▶ **WHAT THE EXERCISE ASKS**: Your answer is the lines below, exactly, from the one that contains "1. Carbamoyl phosphate" through the one that contains "1. 5-Phospho-alpha-D-ribose 1-diphosphate", both included.

========================================================================

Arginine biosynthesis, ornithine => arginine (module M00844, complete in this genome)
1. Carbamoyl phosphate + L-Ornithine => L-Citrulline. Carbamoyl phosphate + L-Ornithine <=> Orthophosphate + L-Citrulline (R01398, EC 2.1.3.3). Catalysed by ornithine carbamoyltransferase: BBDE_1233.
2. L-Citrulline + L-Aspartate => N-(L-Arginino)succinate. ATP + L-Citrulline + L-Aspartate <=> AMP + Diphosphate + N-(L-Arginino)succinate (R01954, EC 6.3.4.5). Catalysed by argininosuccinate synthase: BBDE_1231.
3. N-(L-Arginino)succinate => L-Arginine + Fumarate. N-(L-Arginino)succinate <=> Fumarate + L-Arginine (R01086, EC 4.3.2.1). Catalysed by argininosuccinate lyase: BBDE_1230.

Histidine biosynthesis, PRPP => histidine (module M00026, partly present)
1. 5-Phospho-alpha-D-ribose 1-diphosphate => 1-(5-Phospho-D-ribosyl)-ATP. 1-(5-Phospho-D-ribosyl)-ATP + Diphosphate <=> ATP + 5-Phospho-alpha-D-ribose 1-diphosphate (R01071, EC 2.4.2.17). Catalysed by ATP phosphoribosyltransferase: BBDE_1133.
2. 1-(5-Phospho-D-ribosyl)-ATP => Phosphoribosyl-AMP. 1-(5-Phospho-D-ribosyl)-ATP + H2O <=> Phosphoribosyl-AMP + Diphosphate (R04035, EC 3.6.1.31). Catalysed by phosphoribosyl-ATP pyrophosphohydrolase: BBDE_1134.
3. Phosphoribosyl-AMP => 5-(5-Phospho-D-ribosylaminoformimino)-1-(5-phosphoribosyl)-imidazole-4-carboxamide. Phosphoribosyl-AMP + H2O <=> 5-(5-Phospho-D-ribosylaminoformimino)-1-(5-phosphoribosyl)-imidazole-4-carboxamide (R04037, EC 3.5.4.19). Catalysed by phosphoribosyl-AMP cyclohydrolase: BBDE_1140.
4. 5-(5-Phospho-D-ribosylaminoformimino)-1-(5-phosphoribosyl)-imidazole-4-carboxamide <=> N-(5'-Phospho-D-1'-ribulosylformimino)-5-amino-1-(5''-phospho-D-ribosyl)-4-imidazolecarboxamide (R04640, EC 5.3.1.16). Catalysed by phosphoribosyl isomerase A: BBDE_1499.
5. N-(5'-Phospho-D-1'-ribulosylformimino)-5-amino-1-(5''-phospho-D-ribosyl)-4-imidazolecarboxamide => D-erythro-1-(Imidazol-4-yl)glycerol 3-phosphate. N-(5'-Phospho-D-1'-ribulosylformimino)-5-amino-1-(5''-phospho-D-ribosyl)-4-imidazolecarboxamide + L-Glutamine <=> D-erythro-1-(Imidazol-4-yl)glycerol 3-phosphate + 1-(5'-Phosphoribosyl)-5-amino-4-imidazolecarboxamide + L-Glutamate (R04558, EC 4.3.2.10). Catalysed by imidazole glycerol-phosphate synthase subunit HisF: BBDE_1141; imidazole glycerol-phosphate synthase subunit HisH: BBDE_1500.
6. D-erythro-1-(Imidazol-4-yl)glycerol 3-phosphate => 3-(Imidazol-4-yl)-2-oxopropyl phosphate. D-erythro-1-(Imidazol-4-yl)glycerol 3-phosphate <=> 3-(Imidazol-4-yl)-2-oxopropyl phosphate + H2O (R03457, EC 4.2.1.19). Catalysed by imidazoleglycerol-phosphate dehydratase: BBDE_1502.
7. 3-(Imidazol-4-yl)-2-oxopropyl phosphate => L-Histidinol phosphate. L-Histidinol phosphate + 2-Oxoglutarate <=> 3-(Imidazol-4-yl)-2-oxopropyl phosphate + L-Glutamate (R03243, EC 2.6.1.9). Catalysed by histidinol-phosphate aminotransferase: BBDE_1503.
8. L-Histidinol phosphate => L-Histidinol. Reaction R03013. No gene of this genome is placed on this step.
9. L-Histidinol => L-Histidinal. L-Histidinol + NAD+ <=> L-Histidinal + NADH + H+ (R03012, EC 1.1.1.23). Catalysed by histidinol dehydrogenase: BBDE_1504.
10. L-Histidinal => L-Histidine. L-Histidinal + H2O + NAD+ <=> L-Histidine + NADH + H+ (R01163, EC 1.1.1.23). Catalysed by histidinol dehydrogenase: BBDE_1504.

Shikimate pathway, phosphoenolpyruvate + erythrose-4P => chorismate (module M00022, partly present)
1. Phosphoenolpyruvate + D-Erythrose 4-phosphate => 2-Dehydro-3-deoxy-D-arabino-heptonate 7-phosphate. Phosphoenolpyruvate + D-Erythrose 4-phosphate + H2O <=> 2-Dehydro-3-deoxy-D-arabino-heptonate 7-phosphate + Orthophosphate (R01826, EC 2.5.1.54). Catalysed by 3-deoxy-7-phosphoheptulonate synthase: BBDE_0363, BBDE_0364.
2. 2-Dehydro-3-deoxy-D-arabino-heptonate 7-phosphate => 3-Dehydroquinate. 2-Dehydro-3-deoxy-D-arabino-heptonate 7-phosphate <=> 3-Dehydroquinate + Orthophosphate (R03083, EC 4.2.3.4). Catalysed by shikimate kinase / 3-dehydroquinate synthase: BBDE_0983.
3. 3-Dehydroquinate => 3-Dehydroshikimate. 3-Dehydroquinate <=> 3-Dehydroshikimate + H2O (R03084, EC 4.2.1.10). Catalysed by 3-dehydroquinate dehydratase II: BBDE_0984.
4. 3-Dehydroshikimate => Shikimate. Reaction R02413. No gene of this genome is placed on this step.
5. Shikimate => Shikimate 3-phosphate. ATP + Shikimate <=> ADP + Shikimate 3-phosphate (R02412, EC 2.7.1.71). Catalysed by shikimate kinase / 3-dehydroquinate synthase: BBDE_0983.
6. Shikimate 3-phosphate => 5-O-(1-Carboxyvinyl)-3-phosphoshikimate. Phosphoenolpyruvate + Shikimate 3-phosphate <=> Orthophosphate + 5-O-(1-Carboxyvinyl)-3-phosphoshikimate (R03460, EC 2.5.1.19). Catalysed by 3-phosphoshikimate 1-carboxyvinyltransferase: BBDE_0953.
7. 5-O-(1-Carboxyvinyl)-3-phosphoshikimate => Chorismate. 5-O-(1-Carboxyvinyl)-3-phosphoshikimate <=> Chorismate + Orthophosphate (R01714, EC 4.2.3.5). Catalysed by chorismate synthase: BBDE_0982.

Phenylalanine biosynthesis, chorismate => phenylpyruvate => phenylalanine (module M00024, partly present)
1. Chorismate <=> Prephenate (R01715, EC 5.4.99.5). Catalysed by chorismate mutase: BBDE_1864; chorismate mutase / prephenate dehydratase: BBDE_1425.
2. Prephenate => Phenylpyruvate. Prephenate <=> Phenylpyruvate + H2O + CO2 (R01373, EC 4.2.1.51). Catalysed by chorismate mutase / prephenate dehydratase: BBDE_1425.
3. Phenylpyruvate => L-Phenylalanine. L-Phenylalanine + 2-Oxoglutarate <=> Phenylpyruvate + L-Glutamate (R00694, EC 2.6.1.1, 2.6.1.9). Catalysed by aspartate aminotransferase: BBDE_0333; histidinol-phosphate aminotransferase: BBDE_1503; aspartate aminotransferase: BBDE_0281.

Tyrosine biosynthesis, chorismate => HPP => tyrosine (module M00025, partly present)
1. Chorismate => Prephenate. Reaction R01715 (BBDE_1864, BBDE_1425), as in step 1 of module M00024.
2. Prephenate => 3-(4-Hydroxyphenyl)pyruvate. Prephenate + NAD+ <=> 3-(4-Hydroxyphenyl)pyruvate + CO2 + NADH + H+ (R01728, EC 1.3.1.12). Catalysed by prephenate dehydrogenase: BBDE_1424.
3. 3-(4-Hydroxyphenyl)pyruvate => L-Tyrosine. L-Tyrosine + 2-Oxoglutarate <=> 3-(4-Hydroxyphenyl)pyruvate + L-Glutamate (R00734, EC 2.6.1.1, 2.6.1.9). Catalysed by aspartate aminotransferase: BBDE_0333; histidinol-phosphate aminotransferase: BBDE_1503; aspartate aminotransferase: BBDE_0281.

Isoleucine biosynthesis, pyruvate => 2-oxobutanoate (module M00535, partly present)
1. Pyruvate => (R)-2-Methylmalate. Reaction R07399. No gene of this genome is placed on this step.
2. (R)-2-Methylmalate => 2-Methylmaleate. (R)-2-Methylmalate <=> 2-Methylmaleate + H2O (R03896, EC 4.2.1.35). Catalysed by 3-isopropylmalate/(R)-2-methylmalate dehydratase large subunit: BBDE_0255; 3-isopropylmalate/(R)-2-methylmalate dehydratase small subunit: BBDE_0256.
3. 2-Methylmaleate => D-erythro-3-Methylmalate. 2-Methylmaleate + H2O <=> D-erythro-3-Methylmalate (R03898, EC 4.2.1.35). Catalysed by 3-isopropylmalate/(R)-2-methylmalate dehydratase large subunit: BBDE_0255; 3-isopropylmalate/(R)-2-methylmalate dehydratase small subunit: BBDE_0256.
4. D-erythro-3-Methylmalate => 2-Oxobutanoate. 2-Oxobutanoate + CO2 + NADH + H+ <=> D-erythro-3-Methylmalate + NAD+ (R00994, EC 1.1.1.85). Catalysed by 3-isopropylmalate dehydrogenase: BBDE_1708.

========================================================================

▶ **ANSWER**:
1. Carbamoyl phosphate + L-Ornithine => L-Citrulline. Carbamoyl phosphate + L-Ornithine <=> Orthophosphate + L-Citrulline (R01398, EC 2.1.3.3). Catalysed by ornithine carbamoyltransferase: BBDE_1233.
2. L-Citrulline + L-Aspartate => N-(L-Arginino)succinate. ATP + L-Citrulline + L-Aspartate <=> AMP + Diphosphate + N-(L-Arginino)succinate (R01954, EC 6.3.4.5). Catalysed by argininosuccinate synthase: BBDE_1231.
3. N-(L-Arginino)succinate => L-Arginine + Fumarate. N-(L-Arginino)succinate <=> Fumarate + L-Arginine (R01086, EC 4.3.2.1). Catalysed by argininosuccinate lyase: BBDE_1230.

Histidine biosynthesis, PRPP => histidine (module M00026, partly present)
1. 5-Phospho-alpha-D-ribose 1-diphosphate => 1-(5-Phospho-D-ribosyl)-ATP. 1-(5-Phospho-D-ribosyl)-ATP + Diphosphate <=> ATP + 5-Phospho-alpha-D-ribose 1-diphosphate (R01071, EC 2.4.2.17). Catalysed by ATP phosphoribosyltransferase: BBDE_1133.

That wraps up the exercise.